---------- Entries supplied

One subsystem of filtered-Reactions.tbl (DriesClose/Validation-PaRMMoSaHN), a genome-scale metabolic model of an organism or community that the file does not name: 7 reactions and 2 genes.

- ATP + D-Fructose => H+ + ADP + D-fructose-6-phosphate in the cytosol. ATP:D-fructose 6-phosphotransferase (EC 2.7.1.4), encoded by KDHFCO_05280. KEGG R00760; MetaNetX MNXR106668.
- D-glucose-6-phosphate <=> D-fructose-6-phosphate in the cytosol. D-glucose-6-phosphate aldose-ketose-isomerase (EC 5.3.1.9), encoded by KDHFCO_12730. KEGG R00771; MetaNetX MNXR106678.
- beta-D-Glucose 6-phosphate <=> D-fructose-6-phosphate in the cytosol. beta-D-Glucose 6-phosphate ketol-isomerase (EC 5.3.1.9), encoded by KDHFCO_12730.
- D-glucose-6-phosphate <=> beta-D-Glucose 6-phosphate in the cytosol. alpha-D-Glucose 6-phosphate ketol-isomerase (EC 5.3.1.9), encoded by KDHFCO_12730.
- ATP + D-Fructose => H+ + ADP + 6-O-phosphonato-beta-D-fructofuranose in the cytosol. ATP:D-fructose 6-phosphotransferase (EC 2.7.1.4), encoded by KDHFCO_05280.
- 6-O-phosphonato-alpha-D-glucopyranose <=> 6-O-phosphonato-beta-D-fructofuranose in the cytosol. alpha-D-Glucose 6-phosphate ketol-isomerase (EC 5.3.1.9), encoded by KDHFCO_12730.
- ATP + FRUCTOSE => H+ + ADP + 6-O-phosphonato-beta-D-fructofuranose in the cytosol. ATP:D-fructose 6-phosphotransferase (EC 2.7.1.4), encoded by KDHFCO_05280.

Subsystem: sucrose degradation IV (sucrose phosphorylase)
trehalose degradation I (low osmolarity)
- H2O + Trehalose 6-phosphate ⇌ beta-D-Glucose + beta-D-Glucose 6-phosphate in the cytosol. R06113 (EC 3.2.1.122, 3.2.1.93), encoded by elp:P12B_c3817.

Benzoate degradation
- 2-Hydroxymuconate ⇌ 4-Oxalocrotonate in the cytosol. 4-oxalocrotonate tautomerase (EC 5.3.2.-, 5.3.2.6), encoded by cje:Cj1255 or cjj:CJJ81176_0297.
- 2-Pyrone-4,6-dicarboxylate + H2O ⇌ 4-Carboxy-2-hydroxyhexa-2,4-dienedioate + H+ in the cytosol. 2-Pyrone-4,6-dicarboxylate lactonohydrolase (EC 3.1.1.57), encoded by svc:STVA_09650.

Xylene degradation
- 2-Hydroxy-5-methyl-cis,cis-muconate ⇌ 2-Oxo-5-methyl-cis-muconate in the cytosol. 2-Hydroxy-5-Methyl-Cis,Cis-Muconate 2-Oxo-5-Methyl-Cis-Muconate Isomerase (EC 5.3.2.-), encoded by cje:Cj1255 or cjj:CJJ81176_0297.

Arachidonic acid metabolism
- Lecithin + H2O ⇌ Arachidonate + 2-Lysolecithin in the cytosol. Phosphatidylcholine 2-acylhydrolase (EC 3.1.1.4), encoded by cjej:N564_01347.

Ether lipid metabolism
- 1-Radyl-2-acyl-sn-glycero-3-phosphocholine + H2O ⇌ 1-Alkyl-sn-glycero-3-phosphocholine + Carboxylic acid + H+ in the cytosol. Plasmanylcholine 2-acylhydrolase (EC 3.1.1.4), encoded by cjej:N564_01347.
- Plasmenylethanolamine + H2O ⇌ 1-Alkenylglycerophosphoethanolamine + Carboxylic acid + H+ in the cytosol. Plasmenylethanolamine 2-acylhydrolase (EC 3.1.1.4), encoded by cjej:N564_01347.

Linoleic acid metabolism
- H2O + Lecithin ⇌ Linoleate + 2-Lysolecithin in the cytosol. Phosphatidylcholine 2-acylhydrolase (EC 3.1.1.4), encoded by cjej:N564_01347.

alpha-Linolenic acid metabolism
- H2O + Lecithin ⇌ Linolenate + 3-Lysolecithin in the cytosol. rxn07650 (EC 3.1.1.32), encoded by cjej:N564_01347.
- H2O + Lecithin ⇌ Linolenate + 2-Lysolecithin in the cytosol. rxn07649 (EC 3.1.1.4), encoded by cjej:N564_01347.

beta-alanine biosynthesis II
- ATP + CoA + Propionate → Propionyl-CoA + PPi + AMP + H+ in the cytosol. Propionate--Coa Ligase (EC 6.2.1.1, 6.2.1.17), encoded by cje:Cj1537c.

Ascorbate and aldarate metabolism
- L-Ascorbate 6-phosphate + H2O ⇌ 3-keto-L-gulonate-6-phosphate in the cytosol. L-ascorbate 6-phosphate lactonase (EC 3.1.1.-), encoded by slg:SLGD_01534.

Fatty Acid Degradation
- Higher fatty acid + ATP + ACP ⇌ PPi + AMP + H+ + Acyl-[acyl-carrier protein] in the cytosol. Long-chain-fatty-acid:[acyl-carrier-protein] ligase (AMP-forming) (EC 6.2.1.20), encoded by cje:Cj0938c.
- 1-Alcohol + NAD ⇌ NADH + H+ + RCHO in the cytosol. primary_alcohol:NAD+ oxidoreductase (EC 1.1.1.1, 1.1.1.71), encoded by xyl:ET495_11770.

C5-Branched dibasic acid metabolism
- H+ + cis-Aconitate → Itaconate + CO2 in the cytosol. cis-Aconitate carboxy-lyase (EC 4.1.1.6), encoded by span:AWL63_01670.
- Itaconate + ATP + CoA ⇌ Itaconyl-CoA + ADP + Phosphate in the cytosol. Itaconate--CoA ligase (ADP-forming) (EC 6.2.1.5), encoded by cje:Cj0533 or cjj:CJJ81176_0559.

Butirosin and neomycin biosynthesis
- NADPH + FMN + H+ ⇌ NADP + FMNH2 in the cytosol. FMN reductase (EC 1.5.1.-, 1.5.1.29, 1.5.1.38), encoded by arh:AHiyo8_35660.

S-methyl-5'-thioadenosine degradation III
- H2O + H+ + 5-Methylthioadenosine ⇌ 5'-Deoxy-5'-methylthioinosine + NH3 in the cytosol. S-Methyl-5'-Thioadenosine Amidohydrolase (EC 3.5.4.31), encoded by mvn:Mevan_0800.

Phosphonate and phosphinate metabolism
- 3-Phosphonopyruvate → Phosphoenolpyruvate + H+ in the cytosol. Phosphoenolpyruvate 2,3-phosphonomutase (EC 5.4.2.9), encoded by nja:NSJP_1710.

Tyrosine metabolism
- 3-Fumarylpyruvate + H2O → Pyruvate + H+ + Fumarate in the cytosol. 3-Fumarylpyruvate Fumarylhydrolase (EC 3.7.1.-, 3.7.1.20, 3.7.1.5), encoded by gsr:GS3922_09205.
- 3,4-Dihydroxymandelaldehyde + NADH + H+ ⇌ 3,4-Dihydroxyphenylethyleneglycol + NAD in the cytosol. 3,4-Dihydroxyphenylglycolaldehyde Reductase (EC 1.1.1.1), encoded by xyl:ET495_11770.

Biosynthesis of unsaturated fatty acids
- 3-Oxostearoyl-CoA + NADPH + H+ ⇌ 3-Hydroxystearoyl-CoA + NADP in the cytosol. rxn07573 (EC 1.1.1.-), encoded by cje:Cj0435 or pmx:PERMA_1399.

Carbon fixation in photosynthetic organisms
- D-fructose-6-phosphate + Glyceraldehyde3-phosphate ⇌ D-Xylulose5-phosphate + D-Erythrose4-phosphate in the cytosol. Transketolase, Putative (EC 2.2.1.1), encoded by cje:Cj1645.
- D-Erythrose4-phosphate + Glycerone-phosphate ⇌ Sedoheptulose 1,7-bisphosphate in the cytosol. Sedoheptulose 1,7-Bisphosphate D-Glyceraldehyde-3-Phosphate-Lyase (EC 4.1.2.-, 4.1.2.13), encoded by cje:Cj0597.

Taurine and hypotaurine metabolism
- ATP + Acetate ⇌ Acetylphosphate + ADP in the cytosol. Acetate Kinase (Ec:2.7.2.1) (EC 2.7.2.15), encoded by cjp:A911_03355.
- Phosphate + Acetyl-CoA ⇌ CoA + Acetylphosphate in the cytosol. Acetyl-Coa:Phosphate Acetyltransferase (EC 2.3.1.8), encoded by cjeu:N565_00716.

Phenylpropanoid biosynthesis
- 4-Coumarate + H+ → 4-Vinylphenol + CO2 in the cytosol. phenylacrylic acid decarboxylase (EC 4.1.1.-), encoded by cje:Cj0768c.
- Caffeate + H+ → 3,4-Dihydroxystyrene + CO2 in the cytosol. rxn02415 (EC 4.1.1.-), encoded by cje:Cj0768c.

--------------------

Your task. Only one stretch of the entries above is wanted: the lines from the one containing "- H+ + cis-Aconitate" through the one containing "Butirosin and neomycin biosynthesis". Please reproduce it exactly.

Exercise result.
- H+ + cis-Aconitate → Itaconate + CO2 in the cytosol. cis-Aconitate carboxy-lyase (EC 4.1.1.6), encoded by span:AWL63_01670.
- Itaconate + ATP + CoA ⇌ Itaconyl-CoA + ADP + Phosphate in the cytosol. Itaconate--CoA ligase (ADP-forming) (EC 6.2.1.5), encoded by cje:Cj0533 or cjj:CJJ81176_0559.

Butirosin and neomycin biosynthesis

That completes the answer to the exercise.